==== Extracted entries

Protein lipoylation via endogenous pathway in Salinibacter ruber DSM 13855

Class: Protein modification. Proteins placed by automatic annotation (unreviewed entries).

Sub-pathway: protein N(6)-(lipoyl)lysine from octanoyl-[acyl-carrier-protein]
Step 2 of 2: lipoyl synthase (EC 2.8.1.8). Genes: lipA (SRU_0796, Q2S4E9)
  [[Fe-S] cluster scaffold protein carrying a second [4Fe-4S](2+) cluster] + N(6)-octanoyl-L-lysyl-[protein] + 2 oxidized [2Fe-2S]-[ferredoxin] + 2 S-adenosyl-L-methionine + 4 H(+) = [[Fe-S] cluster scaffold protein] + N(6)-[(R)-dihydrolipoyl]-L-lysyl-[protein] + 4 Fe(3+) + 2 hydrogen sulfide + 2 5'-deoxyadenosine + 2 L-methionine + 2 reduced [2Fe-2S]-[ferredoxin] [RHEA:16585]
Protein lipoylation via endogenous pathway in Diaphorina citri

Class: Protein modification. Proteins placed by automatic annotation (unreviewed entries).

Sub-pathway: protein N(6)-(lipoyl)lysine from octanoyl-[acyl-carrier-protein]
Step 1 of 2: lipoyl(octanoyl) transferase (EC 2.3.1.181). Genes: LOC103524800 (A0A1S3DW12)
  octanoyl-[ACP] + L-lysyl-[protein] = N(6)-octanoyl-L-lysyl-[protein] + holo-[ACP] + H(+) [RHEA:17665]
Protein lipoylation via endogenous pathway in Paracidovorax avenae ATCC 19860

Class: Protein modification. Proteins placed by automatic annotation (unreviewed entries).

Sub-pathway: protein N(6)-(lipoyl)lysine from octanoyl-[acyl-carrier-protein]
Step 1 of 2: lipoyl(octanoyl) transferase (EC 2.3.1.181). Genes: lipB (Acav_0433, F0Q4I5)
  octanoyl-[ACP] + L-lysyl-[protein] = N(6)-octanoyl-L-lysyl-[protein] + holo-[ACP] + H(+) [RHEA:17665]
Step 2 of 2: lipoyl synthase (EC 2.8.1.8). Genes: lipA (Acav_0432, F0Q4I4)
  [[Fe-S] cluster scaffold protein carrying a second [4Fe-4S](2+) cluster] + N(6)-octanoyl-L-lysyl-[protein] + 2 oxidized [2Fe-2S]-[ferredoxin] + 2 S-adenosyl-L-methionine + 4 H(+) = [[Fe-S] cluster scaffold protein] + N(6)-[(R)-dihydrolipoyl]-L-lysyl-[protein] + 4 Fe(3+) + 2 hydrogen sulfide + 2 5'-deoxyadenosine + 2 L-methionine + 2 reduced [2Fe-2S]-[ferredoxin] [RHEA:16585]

========
==== Extracted entries

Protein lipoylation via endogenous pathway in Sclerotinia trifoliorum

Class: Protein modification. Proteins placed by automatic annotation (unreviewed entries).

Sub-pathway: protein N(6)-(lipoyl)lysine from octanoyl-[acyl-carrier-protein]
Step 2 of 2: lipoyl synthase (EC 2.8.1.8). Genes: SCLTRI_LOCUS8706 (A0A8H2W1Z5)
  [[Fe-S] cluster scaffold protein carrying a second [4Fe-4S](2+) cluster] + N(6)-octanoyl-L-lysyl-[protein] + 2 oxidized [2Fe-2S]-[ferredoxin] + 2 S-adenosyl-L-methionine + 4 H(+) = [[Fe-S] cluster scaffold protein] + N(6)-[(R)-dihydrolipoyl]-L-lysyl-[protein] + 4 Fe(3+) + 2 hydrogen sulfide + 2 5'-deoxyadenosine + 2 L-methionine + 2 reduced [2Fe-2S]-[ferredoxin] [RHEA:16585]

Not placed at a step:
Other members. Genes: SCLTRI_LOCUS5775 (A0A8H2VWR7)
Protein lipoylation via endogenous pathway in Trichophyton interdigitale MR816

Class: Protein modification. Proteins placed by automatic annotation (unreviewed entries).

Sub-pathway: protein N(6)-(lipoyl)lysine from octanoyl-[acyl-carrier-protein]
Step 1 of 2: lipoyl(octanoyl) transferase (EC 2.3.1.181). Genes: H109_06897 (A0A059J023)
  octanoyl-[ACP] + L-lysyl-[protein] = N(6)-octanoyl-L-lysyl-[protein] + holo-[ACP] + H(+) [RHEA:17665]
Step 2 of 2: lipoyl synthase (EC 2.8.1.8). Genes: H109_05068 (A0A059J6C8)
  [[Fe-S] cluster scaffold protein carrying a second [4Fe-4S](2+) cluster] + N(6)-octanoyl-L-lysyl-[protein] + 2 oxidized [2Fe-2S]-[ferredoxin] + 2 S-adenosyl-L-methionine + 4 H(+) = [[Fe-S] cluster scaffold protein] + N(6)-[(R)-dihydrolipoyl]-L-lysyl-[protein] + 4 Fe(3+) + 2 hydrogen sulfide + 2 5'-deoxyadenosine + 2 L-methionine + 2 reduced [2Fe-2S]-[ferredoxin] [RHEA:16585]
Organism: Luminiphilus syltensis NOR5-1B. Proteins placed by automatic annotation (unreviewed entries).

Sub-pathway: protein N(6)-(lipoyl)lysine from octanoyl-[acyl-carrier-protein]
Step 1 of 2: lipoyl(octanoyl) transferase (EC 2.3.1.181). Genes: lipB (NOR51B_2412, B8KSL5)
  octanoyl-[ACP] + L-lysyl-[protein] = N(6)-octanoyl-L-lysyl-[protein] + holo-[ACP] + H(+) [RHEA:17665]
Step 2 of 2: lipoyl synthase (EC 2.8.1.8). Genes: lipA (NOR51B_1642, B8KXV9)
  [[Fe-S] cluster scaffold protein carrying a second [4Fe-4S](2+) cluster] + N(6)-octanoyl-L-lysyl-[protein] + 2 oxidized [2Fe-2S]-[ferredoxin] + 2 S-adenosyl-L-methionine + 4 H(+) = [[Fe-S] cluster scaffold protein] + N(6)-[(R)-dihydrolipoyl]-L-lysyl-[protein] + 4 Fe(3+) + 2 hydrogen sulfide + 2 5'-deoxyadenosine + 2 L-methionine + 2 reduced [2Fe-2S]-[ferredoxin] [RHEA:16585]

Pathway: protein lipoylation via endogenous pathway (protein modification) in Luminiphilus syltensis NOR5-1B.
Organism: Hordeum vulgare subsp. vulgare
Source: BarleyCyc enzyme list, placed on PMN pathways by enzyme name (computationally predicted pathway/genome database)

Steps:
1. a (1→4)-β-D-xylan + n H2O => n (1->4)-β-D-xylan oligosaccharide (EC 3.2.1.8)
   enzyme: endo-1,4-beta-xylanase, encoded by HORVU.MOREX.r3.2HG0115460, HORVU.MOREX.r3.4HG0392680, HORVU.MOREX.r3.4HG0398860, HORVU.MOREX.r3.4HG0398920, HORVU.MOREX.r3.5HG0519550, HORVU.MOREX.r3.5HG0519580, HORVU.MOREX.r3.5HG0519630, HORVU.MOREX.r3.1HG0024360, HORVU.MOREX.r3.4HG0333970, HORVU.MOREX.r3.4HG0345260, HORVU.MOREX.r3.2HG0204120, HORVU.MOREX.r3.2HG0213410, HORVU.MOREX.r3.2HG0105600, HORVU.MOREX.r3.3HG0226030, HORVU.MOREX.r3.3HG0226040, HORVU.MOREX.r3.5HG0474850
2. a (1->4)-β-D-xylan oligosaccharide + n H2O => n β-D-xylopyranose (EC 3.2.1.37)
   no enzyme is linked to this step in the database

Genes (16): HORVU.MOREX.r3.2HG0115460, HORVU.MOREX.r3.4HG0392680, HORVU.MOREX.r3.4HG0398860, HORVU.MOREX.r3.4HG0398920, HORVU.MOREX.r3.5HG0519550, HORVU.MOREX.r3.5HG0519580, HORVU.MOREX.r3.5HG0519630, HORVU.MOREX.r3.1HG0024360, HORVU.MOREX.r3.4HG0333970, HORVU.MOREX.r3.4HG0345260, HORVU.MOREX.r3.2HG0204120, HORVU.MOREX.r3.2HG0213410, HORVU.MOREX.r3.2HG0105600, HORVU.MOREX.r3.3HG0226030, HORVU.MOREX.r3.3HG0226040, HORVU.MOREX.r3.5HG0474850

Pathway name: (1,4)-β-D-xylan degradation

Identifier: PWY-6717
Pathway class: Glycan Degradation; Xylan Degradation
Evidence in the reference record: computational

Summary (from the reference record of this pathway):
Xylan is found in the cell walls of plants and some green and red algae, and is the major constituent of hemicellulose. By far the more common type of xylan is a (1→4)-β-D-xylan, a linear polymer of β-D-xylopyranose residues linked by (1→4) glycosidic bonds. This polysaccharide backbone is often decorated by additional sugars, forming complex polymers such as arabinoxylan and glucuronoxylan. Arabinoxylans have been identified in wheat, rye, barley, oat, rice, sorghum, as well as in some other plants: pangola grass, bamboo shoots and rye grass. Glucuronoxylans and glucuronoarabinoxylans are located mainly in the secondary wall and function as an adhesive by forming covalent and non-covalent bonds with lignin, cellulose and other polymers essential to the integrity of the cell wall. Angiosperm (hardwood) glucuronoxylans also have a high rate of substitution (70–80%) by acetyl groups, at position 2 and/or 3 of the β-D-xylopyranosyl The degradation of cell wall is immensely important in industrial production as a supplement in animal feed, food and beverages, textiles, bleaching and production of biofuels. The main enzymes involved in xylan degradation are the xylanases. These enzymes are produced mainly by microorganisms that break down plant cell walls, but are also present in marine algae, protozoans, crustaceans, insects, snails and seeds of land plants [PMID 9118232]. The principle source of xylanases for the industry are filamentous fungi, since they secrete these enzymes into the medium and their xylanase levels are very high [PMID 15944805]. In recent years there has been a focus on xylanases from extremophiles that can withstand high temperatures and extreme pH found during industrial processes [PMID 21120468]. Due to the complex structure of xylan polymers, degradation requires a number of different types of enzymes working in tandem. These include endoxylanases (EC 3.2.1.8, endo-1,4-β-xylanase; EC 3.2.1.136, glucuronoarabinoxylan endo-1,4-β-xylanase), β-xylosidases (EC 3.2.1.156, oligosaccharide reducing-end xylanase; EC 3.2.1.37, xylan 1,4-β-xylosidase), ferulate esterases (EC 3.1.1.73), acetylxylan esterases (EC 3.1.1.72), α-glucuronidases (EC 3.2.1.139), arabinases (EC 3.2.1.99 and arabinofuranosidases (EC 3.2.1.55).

========

> **Work task**
Working from the records above, write out verbatim only the lines from the line containing "Protein lipoylation via endogenous pathway in Salinibacter" through the line containing "lipA (Acav_0432, F0Q4I4)".

> **Written answer**
Protein lipoylation via endogenous pathway in Salinibacter ruber DSM 13855

Class: Protein modification. Proteins placed by automatic annotation (unreviewed entries).

Sub-pathway: protein N(6)-(lipoyl)lysine from octanoyl-[acyl-carrier-protein]
Step 2 of 2: lipoyl synthase (EC 2.8.1.8). Genes: lipA (SRU_0796, Q2S4E9)
  [[Fe-S] cluster scaffold protein carrying a second [4Fe-4S](2+) cluster] + N(6)-octanoyl-L-lysyl-[protein] + 2 oxidized [2Fe-2S]-[ferredoxin] + 2 S-adenosyl-L-methionine + 4 H(+) = [[Fe-S] cluster scaffold protein] + N(6)-[(R)-dihydrolipoyl]-L-lysyl-[protein] + 4 Fe(3+) + 2 hydrogen sulfide + 2 5'-deoxyadenosine + 2 L-methionine + 2 reduced [2Fe-2S]-[ferredoxin] [RHEA:16585]
Protein lipoylation via endogenous pathway in Diaphorina citri

Class: Protein modification. Proteins placed by automatic annotation (unreviewed entries).

Sub-pathway: protein N(6)-(lipoyl)lysine from octanoyl-[acyl-carrier-protein]
Step 1 of 2: lipoyl(octanoyl) transferase (EC 2.3.1.181). Genes: LOC103524800 (A0A1S3DW12)
  octanoyl-[ACP] + L-lysyl-[protein] = N(6)-octanoyl-L-lysyl-[protein] + holo-[ACP] + H(+) [RHEA:17665]
Protein lipoylation via endogenous pathway in Paracidovorax avenae ATCC 19860

Class: Protein modification. Proteins placed by automatic annotation (unreviewed entries).

Sub-pathway: protein N(6)-(lipoyl)lysine from octanoyl-[acyl-carrier-protein]
Step 1 of 2: lipoyl(octanoyl) transferase (EC 2.3.1.181). Genes: lipB (Acav_0433, F0Q4I5)
  octanoyl-[ACP] + L-lysyl-[protein] = N(6)-octanoyl-L-lysyl-[protein] + holo-[ACP] + H(+) [RHEA:17665]
Step 2 of 2: lipoyl synthase (EC 2.8.1.8). Genes: lipA (Acav_0432, F0Q4I4)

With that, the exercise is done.